今の彼女やモネさんの様子から想像以上に根が深いもののように感じた。その問題に関して僕に出来ることは普通に振舞うことなのだろう。
「や、やったぁ…着いたよぉ〜…」
彼女は心底疲弊しきったようにそう呟いた。しかし、ただ食堂に着いただけなのである。僕は肩で息をしている彼女を見ていると不安になった。
「ここがそうなんですね…」
そこは思ったよりも寂れた食堂であった。木造の外見は所々に穴が開いており、少々カビ気味である。彼女たちがよく行く、と言っていたのでもう少し華やかなところなのかと思っていた。
立地もあまり良いとは言えないような街の外れである。客足の少なさから察するに繁盛しているとは言い難いようでもあった。
気がつくと、アリエルさんは消えてしまっていた。お店の中に入って行ってしまったようである。僕もそれに続くようにして中に入ることにした。
◇◇◇
「いらっしゃ…あら…アリエルじゃないの…よく来たわね!」
「ど、どうもぉ〜…」
「良い加減人混みに慣れないと駄目よ。」
「わかってはいるんだけどぉ…」
お店の店主だろうか?元気の良い女性が迎えてくれたようだ。
アリエルさんは疲れ切ったように挨拶を交わすとのろのろと席に着いた。店主さんが何も言わなかったのでその席が良く座る席なのだろう。僕も会釈をすると一緒に座る。
「アリエルがモネ以外と来るなんて初めてじゃない?」
「そう!新しいお友達なの!」
「あらら…誇らしげね…」
店主さんは綺麗な赤めの金髪をした女性であった。落ち着いた雰囲気があるが、それ以上に色気で一杯である。立ち振る舞い…と言えば良いのだろうか?いや、表情?まぁ…そんなことはどうでも良い。彼女の外見にはそれ以上に目を引くものがあった。
「アリエルの友達ならちゃんと自己紹介しないとね…あたしの名前はイザベル・シャトリエ。よろしく頼むよ。」
「あ…わざわざご丁寧に…僕はセンと申します。」
「…どうしたんだい?人のことジロジロ見て。」
「いえ…気を悪くされたならすみません…アリエルさんがこの店に良く来る理由がやっとわかったので…」
「ああ…そういうことね。」
僕の言葉に答えるように彼女は自らの頭に生える角のようなものを摩った。露出された手足には所々に鱗のようなものも見受けられる。彼女も亜人族の一種なのだろう。しかし、アリエルさんと大きく違うところがあるのだ。それを一切隠そうとしていない、という点である。
「イザベルさんは竜人族なんですか?」
「ああ…そうだけど…だったら何だって言うんだい?恐いかい?」
「いえ。初めてお目にかかったので…角って木の根っこみたいで良いですね。」
「?…アリエル…この子変な子?」
「ほんのちょっと…でも!良い子なんだよ?優しいし…」
「あんたの帽子の中身も知ってるのかい?」
「うん。」
「そりゃあ…変な子だねぇ…」
彼女はそう言うと噛み締めるようにうんうんと頷いている。なかなか良くはない初遭遇であったようだ。人付き合いとは難しいものですな。ちなみに僕は木の根っこが好きである。なぜなら山菜感があるからだ。
「あの…聞きたいことがあるんですが…」
「それも良いけど…何か注文しなさいな。ここは食堂なんだから。」
「あ!じゃあ二人とも
「はいよっ!」
アリエルさんが僕の分も決めてくれたようだ。特に何がいいとは決まっていなかったのでありがたい。彼女は顔を僕の耳に寄せるように体を乗り出すと小声で囁いた。
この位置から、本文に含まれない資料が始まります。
L-arginine biosynthesis in Cytobacillus solani

Class: Amino-acid biosynthesis. Proteins placed by automatic annotation (unreviewed entries).

Sub-pathway: N(2)-acetyl-L-ornithine from L-glutamate
Step 1 of 4: amino-acid N-acetyltransferase (EC 2.3.1.1); glutamate N-acetyltransferase (EC 2.3.1.35). Genes: argJ (AN957_08760, A0A0Q3VH13)
  L-glutamate + acetyl-CoA = N-acetyl-L-glutamate + CoA + H(+) [RHEA:24292]
  N(2)-acetyl-L-ornithine + L-glutamate = N-acetyl-L-glutamate + L-ornithine [RHEA:15349]
Step 2 of 4: acetylglutamate kinase (EC 2.7.2.8). Genes: argB (AN957_08765, A0A0Q3SGS7)
  N-acetyl-L-glutamate + ATP = N-acetyl-L-glutamyl 5-phosphate + ADP [RHEA:14629]
Step 3 of 4: N-acetyl-gamma-glutamyl-phosphate reductase (EC 1.2.1.38). Genes: argC (AN957_08755, A0A0Q3VH87)
  N-acetyl-L-glutamate 5-semialdehyde + phosphate + NADP(+) = N-acetyl-L-glutamyl 5-phosphate + NADPH + H(+) [RHEA:21588]
Step 4 of 4: acetylornithine transaminase (EC 2.6.1.11). Genes: argD (AN957_08770, A0A0Q3T5A6)
  N(2)-acetyl-L-ornithine + 2-oxoglutarate = N-acetyl-L-glutamate 5-semialdehyde + L-glutamate [RHEA:18049]

Sub-pathway: carbamoyl phosphate from bicarbonate
Step 1 of 1: carbamoyl-phosphate synthase (glutamine-hydrolyzing) (EC 6.3.5.5). Genes: carA (AN957_08775, A0A0Q3QLR3), carA (AN957_10845, A0A0Q3SHR9)
  hydrogencarbonate + L-glutamine + 2 ATP + H2O = carbamoyl phosphate + L-glutamate + 2 ADP + phosphate + 2 H(+) [RHEA:18633]
  L-glutamine + H2O = L-glutamate + NH4(+) [RHEA:15889]
Step 1 of 1: carbamoyl-phosphate synthase (glutamine-hydrolyzing) (EC 6.3.5.5); carbamoyl-phosphate synthase (ammonia) (EC 6.3.4.16). Genes: carB (AN957_10850, A0A0Q3T6C1), carB (AN957_08780, A0A0Q3VGB6)
  hydrogencarbonate + L-glutamine + 2 ATP + H2O = carbamoyl phosphate + L-glutamate + 2 ADP + phosphate + 2 H(+) [RHEA:18633]
  hydrogencarbonate + NH4(+) + 2 ATP = carbamoyl phosphate + 2 ADP + phosphate + 2 H(+) [RHEA:18029]

Sub-pathway: L-arginine from L-ornithine and carbamoyl phosphate
Step 2 of 3: argininosuccinate synthase (EC 6.3.4.5). Genes: argG (AN957_20870, A0A0Q3QSW9)
  L-citrulline + L-aspartate + ATP = 2-(N(omega)-L-arginino)succinate + AMP + diphosphate + H(+) [RHEA:10932]
Step 3 of 3: argininosuccinate lyase (EC 4.3.2.1). Genes: argH (AN957_24400, A0A0Q3SR74), argH (AN957_20865, A0A0Q3TC86)
  2-(N(omega)-L-arginino)succinate = fumarate + L-arginine [RHEA:24020]

Not placed at a step:
Other members. Genes: argR (AN957_18665, A0A0Q3QQH0)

「このお店に来たらとりあえず炒飯系にするの…他はお世辞にも美味しくはないんだよ…不味くはないんだけどねぇ」
「アリエル〜!聞こえてるからね〜!!」
「ひっ…またまたぁ〜冗談ですよぉ〜」
アリエルさんの表情からして本当のことを言っていたようである。これ以上失言をしないようにと黙ってしまった。顔から吹き出すように汗を出している…しかし、そこで生まれるのははたして炒飯は美味しいのか、という疑問である。
『匂いは美味しそうじゃん。』
精霊は匂いも嗅げるのか。それなのに食べれないのはやるせないねルクレール。ニコニコと笑っているのに申し訳ない。
イザベルさんはきっと手際も良いのだろう。確かに食欲をそそる匂いがもう店中に漂って来ていた。ルクレールはいつの間にか僕たちと同じ席に座って料理の完成を待っている。
『久々のまともなご飯じゃないか。』
そうだね。匂いに当てられたのか、何だかお腹も空いてきた…最近は
「ひぃぃ〜!!す、すいませんっ!!」
「いつになったらちゃんと器を洗えるんだい!全く…」
厨房の中も少し騒がしいようだ。急にガチャガチャと音がしたと思ったら、何か揉めているようである。他の従業員もいるらしい。
「賑やかでいいよねぇ〜私は結構好きだなぁ」
「これは賑やかと言うんですかね…?」
𠮟られているようだったけれど…気にしなくていいか。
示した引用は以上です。